* **EXERCISE PROMPT**: Write down, unchanged, the entries from the first line through the line holding "UTP:alpha-D-galactose-1-phosphate uridylyltransferase |". Include no other line.

(Source records)

§ §

Lactobacillus paracasei subsp. paracasei Lpp230 (Tjmoutinho/Lactobacillus): Galactose metabolism
Organism: Lacticaseibacillus paracasei subsp. paracasei Lpp230
14 reactions and 21 genes.
The model file names no subsystems; reactions are grouped by the subsystem or pathway that their identifiers have in BiGG, VMH, KEGG or MetaCyc.

reaction | equation | compartment | EC | gene rule | PMID
UDPglucose 4-epimerase | UDP-glucose <=> UDP-galactose | cytosol | 5.1.3.2 | 1256219_._3_._peg_._1773 or 1256219_._3_._peg_._2147 | -
UTP:alpha-D-galactose-1-phosphate uridylyltransferase | UTP + D-Galactose 1-phosphate <=> PPi + UDP-galactose | cytosol | 2.7.7.10 | 1256219_._3_._peg_._2303 | -
D-Galactose 6-phosphate ketol-isomerase | 6-Phospho-D-galactose <=> D-Tagatose 6-phosphate | cytosol | 5.3.1.26 | 1256219_._3_._peg_._2291 or 1256219_._3_._peg_._2292 | -
UTP:D-Tagatose 6-phosphate 1-phosphotransferase | UTP + D-Tagatose 6-phosphate <=> UDP + H+ + D-Tagatose 1,6-biphosphate | cytosol | 2.7.1.11 | 1256219_._3_._peg_._125 | -
CTP:D-Tagatose 6-phosphate 1-phosphotransferase | CTP + D-Tagatose 6-phosphate <=> H+ + CDP + D-Tagatose 1,6-biphosphate | cytosol | 2.7.1.11 | 1256219_._3_._peg_._125 | -
ATP:D-tagatose-6-phosphate 1-phosphotransferase | ATP + D-Tagatose 6-phosphate <=> ADP + H+ + D-Tagatose 1,6-biphosphate | cytosol | 2.7.1.11, 2.7.1.144, 2.7.1.56 | ((1256219_._3_._peg_._1630 or 1256219_._3_._peg_._2294) and 1256219_._3_._peg_._1760) or 1256219_._3_._peg_._1746 or 1256219_._3_._peg_._125 or 1256219_._3_._peg_._1774 | -
ITP:D-Tagatose 6-phosphate 1-phosphotransferase | ITP + D-Tagatose 6-phosphate <=> H+ + IDP + D-Tagatose 1,6-biphosphate | cytosol | 2.7.1.11 | 1256219_._3_._peg_._125 | -
D-tagatose 1,6-bisphosphate D-glyceraldehyde-3-phosphate-lyase (glycerone-phosphate-forming) | D-Tagatose 1,6-biphosphate <=> Glycerone-phosphate + Glyceraldehyde3-phosphate | cytosol | 4.1.2.40 | 1256219_._3_._peg_._2293 or 1256219_._3_._peg_._541 | -
a-galactosidase (stachyose) | H2O + Stachyose => Galactose + Melitose | cytosol | 3.2.1.22 | 1256219_._3_._peg_._1430 or 1256219_._3_._peg_._2460 | -
melibiose galactohydrolase | H2O + Melibiose <=> D-Glucose + Galactose | cytosol | 3.2.1.22 | 1256219_._3_._peg_._1430 or 1256219_._3_._peg_._2460 | -
ATP:D-galactose 1-phosphotransferase | ATP + Galactose <=> ADP + H+ + D-Galactose 1-phosphate | cytosol | 2.7.1.6 | 1256219_._3_._peg_._1774 | -
Raffinose galactohydrolase | H2O + Melitose => Sucrose + Galactose | cytosol | 3.2.1.22 | 1256219_._3_._peg_._1430 or 1256219_._3_._peg_._2460 | -
sucrose glucohydrolase | H2O + Sucrose => D-Glucose + D-Fructose | cytosol | 3.2.1.10, 3.2.1.20, 3.2.1.48 | (1256219_._3_._peg_._1244 or 1256219_._3_._peg_._1604) or 1256219_._3_._peg_._1616 or (1256219_._3_._peg_._1625 or 1256219_._3_._peg_._1860 or 1256219_._3_._peg_._469) | -
rxn03838 | H2O + Manninotriose => Galactose + Melibiose | cytosol | 3.2.1.22 | 1256219_._3_._peg_._1430 or 1256219_._3_._peg_._2460 | -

§ §

* **ANSWER BOX**:
Lactobacillus paracasei subsp. paracasei Lpp230 (Tjmoutinho/Lactobacillus): Galactose metabolism
Organism: Lacticaseibacillus paracasei subsp. paracasei Lpp230
14 reactions and 21 genes.
The model file names no subsystems; reactions are grouped by the subsystem or pathway that their identifiers have in BiGG, VMH, KEGG or MetaCyc.

reaction | equation | compartment | EC | gene rule | PMID
UDPglucose 4-epimerase | UDP-glucose <=> UDP-galactose | cytosol | 5.1.3.2 | 1256219_._3_._peg_._1773 or 1256219_._3_._peg_._2147 | -
UTP:alpha-D-galactose-1-phosphate uridylyltransferase | UTP + D-Galactose 1-phosphate <=> PPi + UDP-galactose | cytosol | 2.7.7.10 | 1256219_._3_._peg_._2303 | -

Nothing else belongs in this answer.